• _INFORMATION SUPPLIED_:
L-fucose degradation in Streptococcus pneumoniae (strain Taiwan19F-14)

Class: Carbohydrate degradation

Sub-pathway: L-lactaldehyde and glycerone phosphate from L-fucose
Step 1 of 3: L-fucose isomerase, gene fucI (SPT_2171), UniProt C1CU77, EC 5.3.1.25
  L-fucose = L-fuculose [RHEA:17233]
  Cofactors: Mn(2+)
  Location: Cytoplasm
  Function: Converts the aldose L-fucose into the corresponding ketose L-fuculose.
  Evidence for the pathway: by sequence model
Organism: Borreliella burgdorferi (strain ZS7) (Borrelia burgdorferi)

Sub-pathway: D-ribose 5-phosphate from D-ribulose 5-phosphate (non-oxidative stage)
Step 1 of 1: Ribose-5-phosphate isomerase A, gene rpiA (BbuZS7_0677), UniProt B7J2L2, EC 5.3.1.6
  aldehydo-D-ribose 5-phosphate = D-ribulose 5-phosphate [RHEA:14657]
  Function: Catalyzes the reversible conversion of ribose-5-phosphate to ribulose 5-phosphate.
  Evidence for the pathway: by sequence model

Pathway: pentose phosphate pathway (carbohydrate degradation) in Borreliella burgdorferi (strain ZS7) (Borrelia burgdorferi).
Organism: Wigglesworthia glossinidia brevipalpis

Sub-pathway: D-ribose 5-phosphate from D-ribulose 5-phosphate (non-oxidative stage)
Step 1 of 1: Ribose-5-phosphate isomerase A, gene rpiA (WIGBR5020), UniProt Q8D252, EC 5.3.1.6
  aldehydo-D-ribose 5-phosphate = D-ribulose 5-phosphate [RHEA:14657]
  Evidence for the pathway: by sequence model

Sub-pathway: D-glyceraldehyde 3-phosphate and beta-D-fructose 6-phosphate from D-ribose 5-phosphate and D-xylulose 5-phosphate (non-oxidative stage)
Step 2 of 3: Transaldolase, gene tal (WIGBR5830), UniProt Q8D1X3, EC 2.2.1.2
  D-sedoheptulose 7-phosphate + D-glyceraldehyde 3-phosphate = D-erythrose 4-phosphate + beta-D-fructose 6-phosphate [RHEA:17053]
  Location: Cytoplasm
  Function: Transaldolase involved in the non-oxidative phase in the pentose phosphate pathway. Catalyzes the reversible conversion of sedoheptulose-7-phosphate and D-glyceraldehyde 3-phosphate into erythrose-4-phosphate and beta-D-fructose 6-phosphate. Transaldolase is important for the balance of metabolites in the pentose-phosphate pathway.
  Evidence for the pathway: by sequence model

Pathway: pentose phosphate pathway (carbohydrate degradation) in Wigglesworthia glossinidia brevipalpis.
Pathway: pentose phosphate pathway
Organism: Brachyspira hyodysenteriae (strain ATCC 49526 / WA1)

Class: Carbohydrate degradation

Sub-pathway: D-glyceraldehyde 3-phosphate and beta-D-fructose 6-phosphate from D-ribose 5-phosphate and D-xylulose 5-phosphate (non-oxidative stage)
Step 2 of 3: Transaldolase, gene tal (BHWA1_01968), UniProt C0QVC8, EC 2.2.1.2
  D-sedoheptulose 7-phosphate + D-glyceraldehyde 3-phosphate = D-erythrose 4-phosphate + beta-D-fructose 6-phosphate [RHEA:17053]
  Location: Cytoplasm
  Evidence for the pathway: by sequence model
Glycolysis in Nocardia farcinica (strain IFM 10152)

Class: Carbohydrate degradation

Sub-pathway: D-glyceraldehyde 3-phosphate and glycerone phosphate from D-glucose
Step 2 of 4: Glucose-6-phosphate isomerase, gene pgi (NFA_49980), UniProt Q5YPP1, EC 5.3.1.9
  alpha-D-glucose 6-phosphate = beta-D-fructose 6-phosphate [RHEA:11816]
  Location: Cytoplasm
  Function: Catalyzes the reversible isomerization of glucose-6-phosphate to fructose-6-phosphate.
  Evidence for the pathway: by sequence model

Sub-pathway: D-glyceraldehyde 3-phosphate from glycerone phosphate
Step 1 of 1: Triosephosphate isomerase, gene tpiA (NFA_35870), UniProt Q5YTQ6, EC 5.3.1.1
  D-glyceraldehyde 3-phosphate = dihydroxyacetone phosphate [RHEA:18585]
  Location: Cytoplasm
  Function: Involved in the gluconeogenesis. Catalyzes stereospecifically the conversion of dihydroxyacetone phosphate (DHAP) to D-glyceraldehyde-3-phosphate (G3P).
  Evidence for the pathway: by sequence model

Sub-pathway: pyruvate from D-glyceraldehyde 3-phosphate
Step 2 of 5: Phosphoglycerate kinase, gene pgk (NFA_35880), UniProt Q5YTQ5, EC 2.7.2.3
  (2R)-3-phosphoglycerate + ATP = (2R)-3-phospho-glyceroyl phosphate + ADP [RHEA:14801]
  Location: Cytoplasm
  Evidence for the pathway: by sequence model
Step 3 of 5: 2,3-bisphosphoglycerate-dependent phosphoglycerate mutase, gene gpmA (NFA_51890), UniProt Q5YP50, EC 5.4.2.11
  (2R)-2-phosphoglycerate = (2R)-3-phosphoglycerate [RHEA:15901]
  Evidence for the pathway: by sequence model
Step 4 of 5: Enolase, gene eno (NFA_48590), UniProt Q5YQ30, EC 4.2.1.11
  (2R)-2-phosphoglycerate = phosphoenolpyruvate + H2O [RHEA:10164]
  Cofactors: Mg(2+)
  Location: Cytoplasm. Secreted. Cell surface
  Evidence for the pathway: by sequence model
Pathway: glycolysis
Organism: Methanococcus maripaludis (strain C5 / ATCC BAA-1333)

Class: Carbohydrate degradation

Sub-pathway: pyruvate from D-glyceraldehyde 3-phosphate
Step 1 of 5: Glyceraldehyde-3-phosphate dehydrogenase, gene gap (MmarC5_1348), UniProt A4FZL2, EC 1.2.1.59
  D-glyceraldehyde 3-phosphate + phosphate + NADP(+) = (2R)-3-phospho-glyceroyl phosphate + NADPH + H(+) [RHEA:10296]
  D-glyceraldehyde 3-phosphate + phosphate + NAD(+) = (2R)-3-phospho-glyceroyl phosphate + NADH + H(+) [RHEA:10300]
  Location: Cytoplasm
  Evidence for the pathway: by sequence model
Step 3 of 5: 2,3-bisphosphoglycerate-independent phosphoglycerate mutase, gene apgM (MmarC5_0139), UniProt A4FW85, EC 5.4.2.12
  (2R)-2-phosphoglycerate = (2R)-3-phosphoglycerate [RHEA:15901]
  Evidence for the pathway: by sequence model
Step 4 of 5: Enolase, gene eno (MmarC5_1242), UniProt A4FZA6, EC 4.2.1.11
  (2R)-2-phosphoglycerate = phosphoenolpyruvate + H2O [RHEA:10164]
  Cofactors: Mg(2+)
  Location: Cytoplasm. Secreted. Cell surface
  Evidence for the pathway: by sequence model
Carbohydrate degradation in Mycoplasmoides genitalium (strain ATCC 33530 / DSM 19775 / NCTC 10195 / G37) (Mycoplasma genitalium)

Class: Carbohydrate degradation

Member: Ribulose-phosphate 3-epimerase, gene rpe (MG112), UniProt P47358, EC 5.1.3.1
  D-ribulose 5-phosphate = D-xylulose 5-phosphate [RHEA:13677]
  Cofactors: a divalent metal cation
  Function: Catalyzes the reversible epimerization of D-ribulose 5-phosphate to D-xylulose 5-phosphate.
  Evidence for the pathway: by sequence model
Pathway: glycolysis
Organism: Streptococcus thermophilus (strain ATCC BAA-491 / LMD-9)

Class: Carbohydrate degradation

Sub-pathway: D-glyceraldehyde 3-phosphate and glycerone phosphate from D-glucose
Step 2 of 4: Glucose-6-phosphate isomerase, gene pgi (STER_0241), UniProt Q03ML5, EC 5.3.1.9
  alpha-D-glucose 6-phosphate = beta-D-fructose 6-phosphate [RHEA:11816]
  Location: Cytoplasm
  Evidence for the pathway: by sequence model
Step 3 of 4: ATP-dependent 6-phosphofructokinase, gene pfkA (STER_1164), UniProt Q03KB7, EC 2.7.1.11
  beta-D-fructose 6-phosphate + ATP = beta-D-fructose 1,6-bisphosphate + ADP + H(+) [RHEA:16109]
  Cofactors: Mg(2+)
  Regulation: Allosterically activated by ADP and other diphosphonucleosides, and allosterically inhibited by phosphoenolpyruvate.
  Location: Cytoplasm
  Function: Catalyzes the phosphorylation of D-fructose 6-phosphate to fructose 1,6-bisphosphate by ATP, the first committing step of glycolysis.
  Evidence for the pathway: by sequence model

Sub-pathway: D-glyceraldehyde 3-phosphate from glycerone phosphate
Step 1 of 1: Triosephosphate isomerase, gene tpiA (STER_0525), UniProt Q03LW9, EC 5.3.1.1
  D-glyceraldehyde 3-phosphate = dihydroxyacetone phosphate [RHEA:18585]
  Location: Cytoplasm
  Evidence for the pathway: by sequence model

Sub-pathway: pyruvate from D-glyceraldehyde 3-phosphate
Step 2 of 5: Phosphoglycerate kinase, gene pgk (STER_1755), UniProt Q03IS8, EC 2.7.2.3
  (2R)-3-phosphoglycerate + ATP = (2R)-3-phospho-glyceroyl phosphate + ADP [RHEA:14801]
  Location: Cytoplasm
  Evidence for the pathway: by sequence model
Step 3 of 5: 2,3-bisphosphoglycerate-dependent phosphoglycerate mutase, gene gpmA (STER_1172), UniProt Q03KA9, EC 5.4.2.11
  (2R)-2-phosphoglycerate = (2R)-3-phosphoglycerate [RHEA:15901]
  Function: Catalyzes the interconversion of 2-phosphoglycerate and 3-phosphoglycerate.
  Evidence for the pathway: by sequence model
Step 4 of 5: Enolase, gene eno (STER_0684), UniProt Q03LI0, EC 4.2.1.11
  (2R)-2-phosphoglycerate = phosphoenolpyruvate + H2O [RHEA:10164]
  Cofactors: Mg(2+)
  Location: Cytoplasm. Secreted. Cell surface
  Evidence for the pathway: by sequence model
Pathway: glycolysis
Organism: Mycobacterium sp. (strain JLS)

Class: Carbohydrate degradation

Sub-pathway: D-glyceraldehyde 3-phosphate from glycerone phosphate
Step 1 of 1: Triosephosphate isomerase, gene tpiA (Mjls_2446), UniProt A3PZA3, EC 5.3.1.1
  D-glyceraldehyde 3-phosphate = dihydroxyacetone phosphate [RHEA:18585]
  Location: Cytoplasm
  Evidence for the pathway: by sequence model

Sub-pathway: pyruvate from D-glyceraldehyde 3-phosphate
Step 2 of 5: Phosphoglycerate kinase, gene pgk (Mjls_2445), UniProt A3PZA2, EC 2.7.2.3
  (2R)-3-phosphoglycerate + ATP = (2R)-3-phospho-glyceroyl phosphate + ADP [RHEA:14801]
  Location: Cytoplasm
  Evidence for the pathway: by sequence model
Step 4 of 5: Enolase, gene eno (Mjls_4619), UniProt A3Q5F7, EC 4.2.1.11
  (2R)-2-phosphoglycerate = phosphoenolpyruvate + H2O [RHEA:10164]
  Cofactors: Mg(2+)
  Location: Cytoplasm. Secreted. Cell surface
  Function: Catalyzes the reversible conversion of 2-phosphoglycerate (2-PG) into phosphoenolpyruvate (PEP). It is essential for the degradation of carbohydrates via glycolysis.
  Evidence for the pathway: by sequence model
Organism: Clostridium botulinum (strain Okra / Type B1)

Sub-pathway: D-glyceraldehyde 3-phosphate and beta-D-fructose 6-phosphate from D-ribose 5-phosphate and D-xylulose 5-phosphate (non-oxidative stage)
Step 2 of 3: Transaldolase, gene tal (CLD_3275), UniProt B1IJR0, EC 2.2.1.2
  D-sedoheptulose 7-phosphate + D-glyceraldehyde 3-phosphate = D-erythrose 4-phosphate + beta-D-fructose 6-phosphate [RHEA:17053]
  Location: Cytoplasm
  Evidence for the pathway: by sequence model

Pathway: pentose phosphate pathway (carbohydrate degradation) in Clostridium botulinum (strain Okra / Type B1).
Organism: Vibrio parahaemolyticus serotype O3:K6 (strain RIMD 2210633)

Sub-pathway: D-glyceraldehyde 3-phosphate and acetaldehyde from 2-deoxy-alpha-D-ribose 1-phosphate
Step 1 of 2: Phosphopentomutase, gene deoB (VP2434), UniProt Q87M24, EC 5.4.2.7
  2-deoxy-alpha-D-ribose 1-phosphate = 2-deoxy-D-ribose 5-phosphate [RHEA:27658]
  alpha-D-ribose 1-phosphate = D-ribose 5-phosphate [RHEA:18793]
  Cofactors: Mn(2+)
  Location: Cytoplasm
  Evidence for the pathway: by sequence model
Step 2 of 2: Deoxyribose-phosphate aldolase, gene deoC (VP2436), UniProt Q87M22, EC 4.1.2.4
  2-deoxy-D-ribose 5-phosphate = D-glyceraldehyde 3-phosphate + acetaldehyde [RHEA:12821]
  Location: Cytoplasm
  Evidence for the pathway: by sequence model

Pathway: 2-deoxy-D-ribose 1-phosphate degradation (carbohydrate degradation) in Vibrio parahaemolyticus serotype O3:K6 (strain RIMD 2210633).
Glycolysis in Bacillus licheniformis (strain ATCC 14580 / DSM 13 / JCM 2505 / CCUG 7422 / NBRC 12200 / NCIMB 9375 / NCTC 10341 / NRRL NRS-1264 / Gibson 46)

Class: Carbohydrate degradation

Sub-pathway: D-glyceraldehyde 3-phosphate and glycerone phosphate from D-glucose
Step 2 of 4: Glucose-6-phosphate isomerase, gene pgi (BLi03314), UniProt Q65FL6, EC 5.3.1.9
  alpha-D-glucose 6-phosphate = beta-D-fructose 6-phosphate [RHEA:11816]
  Location: Cytoplasm
  Function: Catalyzes the reversible isomerization of glucose-6-phosphate to fructose-6-phosphate.
  Evidence for the pathway: by sequence model
Step 3 of 4: ATP-dependent 6-phosphofructokinase, gene pfkA (BLi03068), UniProt Q65G82, EC 2.7.1.11
  beta-D-fructose 6-phosphate + ATP = beta-D-fructose 1,6-bisphosphate + ADP + H(+) [RHEA:16109]
  Cofactors: Mg(2+)
  Regulation: Allosterically activated by ADP and other diphosphonucleosides, and allosterically inhibited by phosphoenolpyruvate.
  Location: Cytoplasm
  Evidence for the pathway: by sequence model

Sub-pathway: D-glyceraldehyde 3-phosphate from glycerone phosphate
Step 1 of 1: Triosephosphate isomerase, gene tpiA (BLi03663), UniProt Q65EN0, EC 5.3.1.1
  D-glyceraldehyde 3-phosphate = dihydroxyacetone phosphate [RHEA:18585]
  Location: Cytoplasm
  Function: Involved in the gluconeogenesis. Catalyzes stereospecifically the conversion of dihydroxyacetone phosphate (DHAP) to D-glyceraldehyde-3-phosphate (G3P).
  Evidence for the pathway: by sequence model

Sub-pathway: pyruvate from D-glyceraldehyde 3-phosphate
Step 2 of 5: Phosphoglycerate kinase, gene pgk (BLi03664), UniProt Q65EM9, EC 2.7.2.3
  (2R)-3-phosphoglycerate + ATP = (2R)-3-phospho-glyceroyl phosphate + ADP [RHEA:14801]
  Location: Cytoplasm
  Evidence for the pathway: by sequence model
Step 3 of 5: 2,3-bisphosphoglycerate-independent phosphoglycerate mutase, gene gpmI (BLi03662), UniProt Q65EN1, EC 5.4.2.12
  (2R)-2-phosphoglycerate = (2R)-3-phosphoglycerate [RHEA:15901]
  Cofactors: Mn(2+)
  Function: Essential for rapid growth and for sporulation. Catalyzes the interconversion of 2-phosphoglycerate and 3-phosphoglycerate.
  Evidence for the pathway: by sequence model
Step 4 of 5: Enolase, gene eno (BLi03661), UniProt Q65EN2, EC 4.2.1.11
  (2R)-2-phosphoglycerate = phosphoenolpyruvate + H2O [RHEA:10164]
  Cofactors: Mg(2+)
  Location: Cytoplasm. Secreted. Cell surface
  Function: Catalyzes the reversible conversion of 2-phosphoglycerate (2-PG) into phosphoenolpyruvate (PEP). It is essential for the degradation of carbohydrates via glycolysis.
  Evidence for the pathway: by sequence model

• _TASK DIRECTIONS_: Write out again, exactly as they appear above, the lines from the one containing "Q65EN1, EC 5.4.2.12" to the final line, and only those.

• _WRITTEN SOLUTION_:
Step 3 of 5: 2,3-bisphosphoglycerate-independent phosphoglycerate mutase, gene gpmI (BLi03662), UniProt Q65EN1, EC 5.4.2.12
  (2R)-2-phosphoglycerate = (2R)-3-phosphoglycerate [RHEA:15901]
  Cofactors: Mn(2+)
  Function: Essential for rapid growth and for sporulation. Catalyzes the interconversion of 2-phosphoglycerate and 3-phosphoglycerate.
  Evidence for the pathway: by sequence model
Step 4 of 5: Enolase, gene eno (BLi03661), UniProt Q65EN2, EC 4.2.1.11
  (2R)-2-phosphoglycerate = phosphoenolpyruvate + H2O [RHEA:10164]
  Cofactors: Mg(2+)
  Location: Cytoplasm. Secreted. Cell surface
  Function: Catalyzes the reversible conversion of 2-phosphoglycerate (2-PG) into phosphoenolpyruvate (PEP). It is essential for the degradation of carbohydrates via glycolysis.
  Evidence for the pathway: by sequence model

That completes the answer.